There was a restaurant in Salem, Massachusetts that served halibut with sherry cream sauce and I still crave it fifteen years later. They served a perfectly pan-seared filet of halibut perched on top of a bed of creamy mashed potatoes with asparagus. The best part was the intensely-flavored sherry cream sauce. Fantastic paired with any fish or seafood; this sauce is incredibly tasty.

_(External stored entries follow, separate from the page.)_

Purine synthesis in Leyella stercorea DSM 18206
Subsystem of Prevotella_stercorea_DSM_18206 (opencobra/cobratoolbox), a genome-scale metabolic model of Leyella stercorea DSM 18206. It holds 11 reactions and 10 genes.

reaction | equation | compartment | EC | gene rule | PMID
ADSL1r: adenylsuccinate lyase | N6-(1,2-Dicarboxyethyl)-AMP <=> AMP + Fumarate | cytosol | 4.3.2.2 | g.23116.CDS.1254 | -
ADSL2r: adenylosuccinate lyase | (S)-2-[5-Amino-1-(5-phospho-D-ribosyl)imidazole-4-carboxamido]succinate <=> 5-Amino-1-(5-Phospho-D-ribosyl)imidazole-4-carboxamide + Fumarate | cytosol | 4.3.2.2 | g.23116.CDS.1254 | -
AICART: Phosphoribosylaminoimidazolecarboxamide Formyltransferase | 10-Formyltetrahydrofolate + 5-Amino-1-(5-Phospho-D-ribosyl)imidazole-4-carboxamide <=> 5-Formamido-1-(5-phospho-D-ribosyl)imidazole-4-carboxamide + 5,6,7,8-Tetrahydrofolate | cytosol | 2.1.2.3 | g.23116.CDS.2083 and g.23116.CDS.2083 | -
IMPC: IMP Cyclohydrolase | H2O + IMP <=> 5-Formamido-1-(5-phospho-D-ribosyl)imidazole-4-carboxamide | cytosol | 2.1.2.3, 3.5.4.10 | g.23116.CDS.2083 and g.23116.CDS.2083 | -
GLUPRT: Glutamine Phosphoribosyldiphosphate Amidotransferase | L-glutamine + H2O + 5-Phospho-alpha-D-ribose 1-diphosphate => L-glutamate(1-) + Diphosphate + 5-Phospho-beta-D-ribosylamine | cytosol | 2.4.2.14 | g.23116.CDS.2233 or g.23116.CDS.1263 | -
PRAGS: phosphoribosylglycinamide synthetase | ATP + Glycine + 5-Phospho-beta-D-ribosylamine => ADP + N1-(5-Phospho-D-ribosyl)glycinamide + H+ + phosphate | cytosol | - | g.23116.CDS.1454 | -
GART: GAR transformylase-T | ATP + Formate + N1-(5-Phospho-D-ribosyl)glycinamide => ADP + N2-Formyl-N1-(5-phospho-D-ribosyl)glycinamide + H+ + phosphate | cytosol | 2.1.2, 2.1.2.- | g.23116.CDS.569 | -
PRFGS: Phosphoribosylformylglycinamidine Synthase | ATP + N2-Formyl-N1-(5-phospho-D-ribosyl)glycinamide + L-glutamine + H2O => ADP + 2-(Formamido)-N1-(5-phospho-D-ribosyl)acetamidine + L-glutamate(1-) + H+ + phosphate | cytosol | 6.3.5.3 | unknown gene and g.23116.CDS.903 and g.23116.CDS.903 | -
PRAIS: phosphoribosylaminoimidazole synthase | ATP + 2-(Formamido)-N1-(5-phospho-D-ribosyl)acetamidine => ADP + 5-amino-1-(5-phospho-D-ribosyl)imidazole + 2 H+ + phosphate | cytosol | 6.3.3.1 | g.23116.CDS.1167 | -
AIRC4: Phosphoribosylaminoimidazole carboxylase | 5-amino-1-(5-phospho-D-ribosyl)imidazole + ATP + Bicarbonate => 5-amino-1-(5-phospho-D-ribosyl)imidazole-4-carboxylate + ADP + H+ + phosphate | cytosol | - | g.23116.CDS.407 and unknown gene | -
PRASCSi: phosphoribosylaminoimidazolesuccinocarboxamide synthase | 5-amino-1-(5-phospho-D-ribosyl)imidazole-4-carboxylate + L-aspartate(1-) + ATP => (S)-2-[5-Amino-1-(5-phospho-D-ribosyl)imidazole-4-carboxamido]succinate + ADP + H+ + phosphate | cytosol | 6.3.2.6 | g.23116.CDS.1620 | -

Genes: g.23116.CDS.1254, g.23116.CDS.2083, g.23116.CDS.407, g.23116.CDS.569, g.23116.CDS.2233, g.23116.CDS.1263, g.23116.CDS.1454, g.23116.CDS.1167, g.23116.CDS.1620, g.23116.CDS.903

This is the kind of sauce that can be difficult to create at home because the secret is in the stock. In the restaurant, they had an ample supply of shrimp and lobster shells, along with celery tops, herbs and onion skins available. Boiled for an afternoon, the stock was then strained and reduced with sherry and lots of cream. The result was a heady jolt of fresh seafood flavor, along with the flavors of celery and herbs mingling with sweet sherry.
Home chefs usually don’t go to all that trouble. Who has the time? With a baby at home, I sure don’t!
With a little creativity, I managed to make a pretty close approximation of the dish with easy-to-find ingredients. It didn’t take me all day and everyone loved it. I substituted a slab of roasted cauliflower for the mashed potatoes. It’s a fun way to serve this vegetable, and a great substitute for buttery mashed potatoes.
Do you have a favorite restaurant dish you would love to make at home? Please share in the comments!
Yield: 4 servings
Heat a heavy saucepan on medium heat. Melt the butter and add the shallots and celery. Sauté for 10 minutes, until the vegetables are lightly caramelized but not brown. Add the garlic and cook for 2 minutes more.
Deglaze the pan with the stock and sherry. Add the tomato paste and bring to a simmer. Continue to cook on low heat until the mixture is reduced, about 10 minutes.
Add the heavy cream and cook on low heat for 5 more minutes. Season with salt and pepper to taste.
Pat the halibut fillets dry and season both sides with salt and pepper.
Add olive oil in a skillet until shimmering. Add the halibut and cook on medium high heat until brown on the bottom, about five minutes. Flip the fillets and add the butter to the pan. Cook 2 minutes longer, tilting the pan and spooning the butter over the top of the fillets. Transfer fillets to a plate.